Location of RAG context within system prompt

Hey Everyone.

The traditional RAG approach when working with OpenAI models tends to be this:

[
  {
    "role": "system",
    "content": "General instructions... ...use the following information only to answer the user's question: [INJECTED_CONTEXT]"
  },
  {
    "role": "user",
    "content": "user question"
  },
  {
    "role": "assistant",
    "content": "lovely RAG answer"
  }
]

This is how I’m doing it currently and as each new question comes in, I just update the system prompt i.e. array[0].content to inject new context.

It works well however I was wondering if anyone had tried the following and whether they got better results:

So… imagine the conversation has gone on for a bit. Instead of updating the initial system prompt at the top of the array, you just add another one containing the retrieved context.

For example:

[
  {
    "role": "system",
    "content": "General instructions..."
  },
  {
    "role": "user",
    "content": "user question"
  },
  {
    "role": "assistant",
    "content": "assistant response"
  },
  {
    "role": "user",
    "content": "user question"
  },
  {
    "role": "system",
    "content": "Use the following information only to answer the user's question: [INJECTED_CONTEXT]"
  },
  {
    "role": "assistant",
    "content": "lovely RAG answer"
  }
]

My theory is that this potentially leads to better grounding of the answers in the context. The downside is that I have to remove previous system prompts from the array as the user asks new questions (or else I’d end up with multiple contexts which would confuse the LLM).

Has anyone tried it and did you notice a difference?

3 Likes

I think you’re on the right-ish track.

I’ve taken to putting a system message as the last message after the user query. I don’t put much into it, apart from schema instructions.

I see it like this: the very last handful of tokens dictate what the model “focuses” on, and what information the model should pull out of its context. And when you steer that focus, you can pull pretty much anything out of anywhere in the context as long as it doesn’t conflict with the model’s training data.

You may have seen these haystack experiments:


https://arxiv.org/html/2404.08865v1

Anecdotally, I’d say it’s more important to ensure that the context is short, clean, and relevant. The positioning of reference information isn’t that important, unless you’re trying to break its training (e.g. get it to not do markdown or act like a chatbot)

So yes: I think including soft information at the top (bot role and that stuff) is a good idea because that information is less likely to be actively purposefully recalled - but I wouldn’t waste that real estate on contextual information.

Language that initiates behavior should be the last thing the bot sees. This is also critical real estate.

But contextual information, especially if it’s unlikely to be overridden by training data, can probably be put anywhere.

2 Likes

Thanks for the useful reply.

Yes I’ve seen those haystack results before and since I’m not using massive context windows I’m not overly worried about the positioning of content.

It’s more a question of what the model chooses to focus on in terms of instruction.
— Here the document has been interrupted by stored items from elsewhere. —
Pathway: Peroxisome - Thiomicrolovo zhangzhouensis
KEGG pathway tzh04146
Organism: Thiomicrolovo zhangzhouensis (Prokaryotes > Bacteria > Campylobacterota > Thiomicrolovo)
Only part of this genome's gene assignments is listed here.
Class: Cellular Processes > Transport and catabolism

[Genes]
WCX18_07600: superoxide dismutase [K04564; EC 1.15.1.1]
AA1G00051, AA32G00752, AA224G00007, AA53G00275, AA53G00556, AA102G00278, AA193G00006, AA31G00135, AA53G00356, AA7G00039, AA57G00208, AA31G00158, AA43G00087, AA39G00455, AA79G00046, AA61G00170, AA65G00032, AA485G00001, AA61G00668, AA22G00062, AA31G00718, AA32G00252, AA2G00078, AA80G00009, AA28G00011,
AA26G00172, AA39G00428, AA25G00043, AA40G00581, AA32G00982, AA35G00009, AA39G00735, AA138G00004, AA54G00043, AA31G00700, AA5G00198, AA40G00258, AA32G00867, AA9G00093, AA31G00872, AA31G00093, AA77G00005, AA18G00161, AA61G00670, AA32G01087, AA53G00392, AA253G00004, AA21G00486, AA57G00434, AA37G00157,
AA96G00107, AA13G00136, AA21G00444, AA57G00152, AA134G00043, AA198G00025, AA8G00208, AA21G00400, AA131G00034, AA19G00165, AA82G00013, AA142G00001, AA53G00018, AA123G00178, AA25G00034, AA295G00001, AA7G00070, AA40G00165, AA61G00403, AA53G01027, AA351G00003, AA221G00007, AA53G00503, AA39G00257, AA70G00019,
AA61G00450, AA61G00542, AA32G00220, AA32G00558, AA4G00118, AA39G00101, AA44G00717, AA39G00421, AA148G00008, AA40G00390, AA57G00493, AA57G00241, AA18G00094, AA18G00231, AA246G00012, AA39G00384, AA2G00103, AA19G00191, AA53G00352, AA39G00549, AA21G00252, AA21G00417, AA59G00006, AA53G00630, AA31G00215,
AA40G00668, AA116G00011, AA100G00008, AA19G00309, AA31G00188, AA16G00043, AA3G00073, AA53G00940, AA83G00011, AA25G00056, AA93G00088, AA39G00446, AA39G00012, AA23G00028, AA6G00185, AA145G00002, AA53G00686, AA32G00594, AA4G00300, AA54G00404, AA32G00842, AA119G00019, AA93G00256, AA5G00214, AA32G00462,
AA11G00144, AA32G00381, AA30G00277, AA25G00084, AA116G00007, AA96G00051, AA54G00178, AA63G00027, AA87G00289, AA39G00816, AA53G01222, AA60G00257, AA98G00007, AA15G00108, AA17G00055, AA31G00693, AA89G00003, AA26G00541, AA52G00058, AA43G00088, AA44G00180, AA53G01265, AA53G00316, AA23G00098, AA96G00018,
AA31G00476, AA96G00106, AA15G00304, AA12G00218, AA29G00250, AA8G00179, AA37G00178, AA255G00002, AA36G00024, AA69G00036, AA13G00135, AA40G00446, AA61G00669, AA148G00002, AA131G00072, AA129G00015, AA57G00102, AA33G00299, AA9G00205, AA87G00121, AA62G00015, AA87G00313, AA29G00023, AA53G01285, AA32G00224,
AA53G00618, AA102G00061, AA33G00217, AA64G00025, AA996G00004, AA33G00192, AA61G00177, AA679G00002, AA466G00003, AA29G00102, AA81G00051, AA4G00312, AA19G00164, AA289G00004, AA53G01213, AA32G00351, AA53G00001, AA9G00080, AA181G00001, AA65G00337, AA21G00295, AA31G00055, AA39G00190, AA13G00001, AA37G00095,
AA118G00063, AA18G00019, AA40G00080, AA65G00307, AA32G00799, AA79G00012, AA32G00559, AA69G00002, AA9G00046, AA64G00004, AA30G00339, AA57G00037, AA49G00051, AA33G00247, AA27G00204, AA21G00129, AA150G00004, AA26G00494, AA54G00121, AA4G00126, AA61G00387, AA61G00385, AA18G00234, AA32G00540, AA345G00004,
AA32G01144, AA32G00451, AA41G00022, AA2G00035, AA15G00288, AA4G00130, AA621G00001, AA40G00450, AA87G00028, AA37G00097, AA17G00124, AA61G00633, AA50G00059, AA57G00333, AA61G00629, AA39G00087, AA89G00058, AA26G00115, AA12G00028, AA27G00195, AA394G00008, AA31G00740, AA57G00445, AA9G00112, AA26G00376,
AA10G00153, AA23G00090, AA60G00202, AA13G00044, AA93G00280, AA21G00036, AA39G00647, AA33G00224, AA4G00164, AA46G00051, AA1455G00002, AA46G00193, AA61G00658, AA26G00804, AA39G00385, AA169G00012, AA28G00030, AA102G00183, AA20G00069, AA93G00020, AA87G00257, AA40G00439, AA2G00048, AA447G00004, AA87G00029,
AA39G00106, AA32G00947, AA133G00008, AA123G00083, AA3G00056, AA8G00212, AA69G00011, AA61G00055, AA39G00605, AA57G00226, AA38G00097, AA26G00068, AA2G00154, AA44G00336, AA24G00035, AA40G00234, AA11G00030, AA37G00152, AA6G00143, AA31G00333, AA8G00205, AA21G00029, AA31G00454, AA26G00161, AA9G00109,
AA44G00572, AA9G00148, AA31G00229, AA56G00053, AA204G00002, AA30G00036, AA32G00512, AA31G00176, AA32G00322, AA19G00037, AA61G00295, AA53G00459, AA22G00060, AA87G00143, AA39G00777, AA6G00283, AA134G00004, AA31G00328, AA121G00010, AA26G00633, AA32G00835, AA53G00405, AA53G00825, AA29G00273, AA54G00002,
AA33G00174, AA33G00353, AA33G00220, AA38G00095, AA16G00102, AA17G00099, AA76G00024, AA5G00165, AA53G01011, AA61G00426, AA347G00006, AA54G00244, AA53G01353, AA32G00560, AA6G00302, AA29G00240, AA17G00134, AA119G00012, AA15G00322, AA39G00283, AA87G00400, AA44G00394, AA42G00044, AA54G00348, AA53G01244,
AA4G00132, AA51G00036, AA26G00540, AA43G00114, AA26G00352, AA39G00032, AA26G00644, AA26G00056, AA4G00335, AA40G00568, AA36G00034, AA53G01349, AA18G00230, AA81G00044, AA29G00242, AA15G00166, AA163G00012, AA37G00148, AA53G00332, AA39G00427, AA13G00105, AA53G01009, AA167G00008, AA56G00022, AA4G00247,
AA31G00560, AA21G00104, AA78G00012, AA87G00134, AA31G00027, AA73G00003, AA8G00163, AA31G00421, AA53G01138, AA8G00217, AA35G00031, AA32G00011, AA59G00018, AA37G00011, AA61G00673, AA32G01084, AA53G00555, AA60G00203, AA9G00142, AA39G00790, AA15G00171, AA53G01224, AA21G00053, AA8G00334, AA6G00006,
AA12G00181, AA21G00570, AA29G00336, AA26G00108, AA228G00016, AA10G00202, AA87G00129, AA3G00003, AA26G00562, AA91G00005, AA168G00044, AA268G00004, AA10G00171, AA10G00200, AA10G00042, AA1165G00002, AA32G00026, AA40G00440, AA46G00034, AA10G00055, AA124G00009, AA26G00703, AA309G00004, AA11G00051, AA27G00014,
AA39G00158, AA111G00011, AA31G00318, AA53G00458, AA32G00392, AA348G00002, AA93G00089, AA53G00631, AA18G00020, AA7G00085, AA406G00005, AA4G00176, AA28G00026, AA104G00007, AA40G00221, AA87G00071, AA26G00803, AA31G00216, AA83G00013, AA93G00241, AA32G00414, AA39G00195, AA26G00575, AA170G00003, AA4G00100,
AA54G00351, AA102G00125, AA5G00155, AA96G00049, AA30G00280, AA32G00863, AA32G00865, AA57G00522, AA163G00007, AA40G00116, AA46G00181, AA1538G00001, AA53G00858, AA60G00055, AA54G00407, AA27G00113, AA21G00045, AA53G01140, AA1941G00001, AA420G00005, AA61G00286, AA91G00004, AA9G00049, AA21G00351, AA606G00001,
AA22G00022, AA15G00180, AA10G00147, AA33G00201, AA11G00112, AA32G00123, AA40G00395, AA21G00358, AA105G00026, AA26G00173, AA16G00075, AA18G00114, AA60G00127, AA5G00283, AA9G00056, AA26G00514, AA205G00006, AA65G00060, AA39G00548, AA4G00125, AA32G00669, AA21G00421, AA96G00109, AA67G00037, AA44G00001,
AA53G00437, AA10G00426, AA44G00136, AA6G00127, AA102G00014, AA32G00617, AA26G00104, AA26G00634, AA10G00412, AA61G00655, AA87G00335, AA187G00004, AA7G00131, AA51G00035, AA8G00330, AA15G00061, AA27G00112, AA38G00059, AA4G00011, AA33G00087, AA54G00221, AA10G00275, AA87G00153, AA16G00014, AA53G00240,
AA32G00018, AA32G00114, AA54G00194, AA87G00073, AA5G00197, AA272G00001, AA3G00227, AA53G00907, AA455G00001, AA57G00164, AA23G00016, AA7G00097, AA5G00101, AA39G00426, AA406G00004, AA39G00009, AA6G00125, AA6G00249, AA38G00011, AA30G00376, AA454G00003, AA25G00024, AA31G00299, AA29G00328, AA33G00050,
AA19G00227, AA61G00453, AA44G00661, AA5G00009, AA420G00003, AA102G00015, AA38G00092, AA26G00342, AA287G00003, AA53G01029, AA57G00365, AA45G00013, AA21G00397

I agree with your point about the models typically putting more weight on the last tokens as the instruction. With that in mind, assuming grounding the answers in the retrieved knowledge was the MOST important thing for your application, would it make sense to include it just after the user query?
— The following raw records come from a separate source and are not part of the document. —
# Nicotinate and nicotinamide metabolism - Streptomyces liliifuscus
KEGG pathway slf00760
Organism: Streptomyces liliifuscus (Prokaryotes > Bacteria > Actinomycetota > Streptomyces)
Class: Metabolism > Metabolism of cofactors and vitamins

NAD biosynthesis, aspartate => quinolinate => NAD (module M00115, complete in this genome):
(1) L-Aspartate => Iminoaspartate. L-Aspartate + Oxygen <=> Iminoaspartate + Hydrogen peroxide (R00481, EC 1.4.3.16). Catalysed by L-aspartate oxidase: JEQ17_26140.
(2) Iminoaspartate => Quinolinate. Quinolinate + 2 H2O + Orthophosphate <=> Iminoaspartate + Glycerone phosphate (R04292, EC 2.5.1.72). Catalysed by quinolinate synthase: nadA (JEQ17_33640).
(3) Quinolinate => Nicotinate D-ribonucleotide. Nicotinate D-ribonucleotide + Diphosphate + CO2 <=> Quinolinate + 5-Phospho-alpha-D-ribose 1-diphosphate (R03348, EC 2.4.2.19). Catalysed by nicotinate-nucleotide pyrophosphorylase (carboxylating): JEQ17_26145.
(4) Nicotinate D-ribonucleotide <=> Deamino-NAD+. ATP + Nicotinate D-ribonucleotide <=> Diphosphate + Deamino-NAD+ (R03005, EC 2.7.7.18). Catalysed by nicotinate-nucleotide adenylyltransferase: JEQ17_30925.
(5) Deamino-NAD+ => NAD+. ATP + Deamino-NAD+ + L-Glutamine + H2O <=> AMP + Diphosphate + NAD+ + L-Glutamate (R00257, EC 6.3.5.1). Catalysed by NAD+ synthase (glutamine-hydrolysing): JEQ17_04790.

Further reactions:
* Maleic acid <=> Fumarate (R01087, EC 5.2.1.1). Catalysed by maleate isomerase: JEQ17_29460.
* Succinate semialdehyde => Succinate. Succinate semialdehyde + NAD+ + H2O <=> Succinate + NADH + H+ (R00713, EC 1.2.1.16). Catalysed by succinate-semialdehyde dehydrogenase / glutarate-semialdehyde dehydrogenase: JEQ17_43610, JEQ17_00680, JEQ17_05205, JEQ17_18880.
* Succinate semialdehyde => Succinate. Succinate semialdehyde + NADP+ + H2O <=> Succinate + NADPH + H+ (R00714, EC 1.2.1.16, 1.2.1.79). Catalysed by succinate-semialdehyde dehydrogenase / glutarate-semialdehyde dehydrogenase: JEQ17_43610, JEQ17_00680, JEQ17_05205, JEQ17_18880.
* Nicotinate D-ribonucleotide <=> Nicotinate. Nicotinate D-ribonucleotide + Diphosphate + ADP + Orthophosphate <=> Nicotinate + 5-Phospho-alpha-D-ribose 1-diphosphate + ATP + H2O + H+ (R01724, EC 6.3.4.21). Catalysed by nicotinate phosphoribosyltransferase: JEQ17_29025.
* Nicotinate D-ribonucleotide => Nicotinate D-ribonucleoside. Nicotinate D-ribonucleotide + H2O <=> Nicotinate D-ribonucleoside + Orthophosphate (R03346, EC 3.1.3.5). Catalysed by 5'-nucleotidase: JEQ17_21755; 5'-nucleotidase: JEQ17_29340.
* Nicotinate D-ribonucleoside <=> Nicotinate. Nicotinate D-ribonucleoside + Orthophosphate <=> Nicotinate + alpha-D-Ribose 1-phosphate + H+ (R02295, EC 2.4.2.1). Catalysed by purine-nucleoside phosphorylase: JEQ17_18005.
* Deamino-NAD+ => Nicotinate D-ribonucleotide. Deamino-NAD+ + H2O <=> AMP + Nicotinate D-ribonucleotide (R03004, EC 3.6.1.22). Catalysed by NAD+ diphosphatase: nudC (JEQ17_16710).
* Nicotinamide => Nicotinate. Nicotinamide + H2O <=> Nicotinate + Ammonia (R01268, EC 3.5.1.19). Catalysed by nicotinamidase/pyrazinamidase: JEQ17_29020.
* NAD+ => Nicotinamide D-ribonucleotide. NAD+ + H2O <=> AMP + Nicotinamide D-ribonucleotide (R00103, EC 3.6.1.22). Catalysed by NAD+ diphosphatase: nudC.
* Nicotinamide D-ribonucleotide <=> NAD+. ATP + Nicotinamide D-ribonucleotide <=> Diphosphate + NAD+ (R00137, EC 2.7.7.18). Catalysed by nicotinate-nucleotide adenylyltransferase: JEQ17_30925.
* NAD+ => NADP+. ATP + NAD+ <=> ADP + NADP+ (R00104, EC 2.7.1.23). Catalysed by NAD+ kinase: JEQ17_36145.
* NAD+ <=> NADP+. NADPH + NAD+ <=> NADP+ + NADH (R00112, EC 1.6.1.1). Catalysed by NAD(P) transhydrogenase: sthA (JEQ17_05590).
* NAD+ => Nicotinamide. NAD+ + Histone N6-acetyl-L-lysine + H2O <=> Nicotinamide + Histone-L-lysine + O-Acetyl-ADP-ribose + H+ (R10633, EC 2.3.1.286). Catalysed by NAD-dependent protein deacetylase/lipoamidase: JEQ17_10675.
* NAD+ => Nicotinamide. NAD+ + Protein N6-acetyl-L-lysine + H2O <=> Nicotinamide + Protein lysine + O-Acetyl-ADP-ribose + H+ (R10634, EC 2.3.1.286). Catalysed by NAD-dependent protein deacetylase/lipoamidase: JEQ17_10675.
* Nicotinamide D-ribonucleotide => Nicotinate D-ribonucleotide. Nicotinamide D-ribonucleotide + H2O <=> Nicotinate D-ribonucleotide + Ammonia (R02322, EC 3.5.1.42). Catalysed by nicotinamide-nucleotide amidase: JEQ17_13700.
* Nicotinamide D-ribonucleotide => Nicotinamide-beta-riboside. Nicotinamide D-ribonucleotide + H2O <=> Nicotinamide-beta-riboside + Orthophosphate (R02323, EC 3.1.3.5). Catalysed by 5'-nucleotidase: JEQ17_21755; 5'-nucleotidase: JEQ17_29340.
* Nicotinamide-beta-riboside <=> Nicotinamide. Nicotinamide-beta-riboside + Orthophosphate <=> Nicotinamide + alpha-D-Ribose 1-phosphate (R02294, EC 2.4.2.1). Catalysed by purine-nucleoside phosphorylase: JEQ17_18005.

Compounds on the map:
NAD+; NADP+; Pyruvate; Succinate; L-Aspartate; Glycerone phosphate; Fumarate; Nicotinamide; Propanoate; Succinate semialdehyde; Nicotinate; 4-Aminobutanoate; Nicotinamide D-ribonucleotide; Nicotine; Deamino-NAD+; 2,3-Dimethylmaleate; 6-Hydroxynicotinate; (S)-6-Hydroxynicotine; 2,5-Dihydroxypyridine; Nicotinate D-ribonucleotide; 6-Hydroxypseudooxynicotine; Maleic acid; Maleamate; Methylitaconate; 1-Methylnicotinamide; 2-Methyleneglutarate; (R)-6-Hydroxynicotine; 2,6-Dihydroxypyridine; Nicotinamide-beta-riboside; 2,3,6-Trihydroxypyridine; (2R,3S)-2,3-Dimethylmalate; Quinolinate; 6-Oxo-1,4,5,6-tetrahydronicotinate; Nicotinurate; Iminoaspartate; Nicotinate D-ribonucleoside; N1-Methyl-2-pyridone-5-carboxamide; N1-Methyl-4-pyridone-5-carboxamide; 1-Methylpyrrolinium; 2,6-Dihydroxynicotinate; 2,6-Dihydroxypseudooxynicotine; 4-Methylaminobutyrate; 2,6-Dihydroxy-N-methylmyosmine; Blue pigment; 2-Formylglutarate; (R)-Nicotine; (S)-2-(Hydroxymethyl)glutarate; N-Formylmaleamic acid; 4-Oxo-1-(3-pyridyl)-1-butanone; 3-Succinoylpyridine; 6-Hydroxy-3-succinoylpyridine; Pseudooxynicotine; 3,3'-Bipyridine-2,2',5,5',6,6'-hexol; 5-(N-Methyl-4,5-dihydro-1H-pyrrol-2-yl)pyridin-2-ol; N-Methylmyosmine

Modules complete in this genome:
* NAD biosynthesis, aspartate => quinolinate => NAD (M00115)

Related pathways:
* Citrate cycle (TCA cycle); Alanine, aspartate and glutamate metabolism; Tryptophan metabolism; Pyruvate metabolism; C5-Branched dibasic acid metabolism
Cell cycle organisation > cytokinesis > preprophase microtubule organization > microtubule-based motor protein (Kinesin-14)
Oryza alta, MapMan bin assignment (PLAZA 5.0)

Identifier: 13.4.1.6
Parent terms: is a Cell cycle organisation > cytokinesis > preprophase microtubule organization

Genes assigned to this bin (4):
GWHGAZTO045615, GWHGAZTO089413, GWHGAZTO031607, GWHGAZTO041691
# Cell cycle organisation > mitosis and meiosis > meiotic recombination > meiotic crossover > class II interference-insensitive crossover pathway > MUS81-dependent pathway

Organism: Avicennia marina
Source: MapMan bin assignment (PLAZA 5.0)

Cell cycle organisation > mitosis and meiosis > meiotic recombination > meiotic crossover > class II interference-insensitive crossover pathway > MUS81-dependent pathway > MUS81-EME1 Holliday junction cleavage heterodimer (2):
MSTRG.28039, MSTRG.15762

Identifier: 13.3.5.5.2.1
Parent terms: is a Cell cycle organisation > mitosis and meiosis > meiotic recombination > meiotic crossover > class II interference-insensitive crossover pathway
Child terms with annotated genes: Cell cycle organisation > mitosis and meiosis > meiotic recombination > meiotic crossover > class II interference-insensitive crossover pathway > MUS81-dependent pathway > MUS81-EME1 Holliday junction cleavage heterodimer (2)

I guess I’m only looking for anecdotal evidence right now and yours is very helpful.

If someone ends up doing some actual research on it then even better.

2 Likes

Maybe… depends on how long the output is going to be.

You know that the output becomes part of the input during generation, so output tokens will push the end of your input towards the middle.

That’s why I mentioned that the end of the input is a good location for schema instructions (CoT is a schema in my mind). Once you get the ball rolling the model can feed off its own examples, so it’s ok that the primer gets lost in the middle.

That’s why I think your strategy only makes sense if your expected output is extremely short. Does that make sense?

Yeah that’s a good point. I think you’re right, for short answers it’ll possibly make a difference.

Ultimately I’ll have to go away and try it and report back.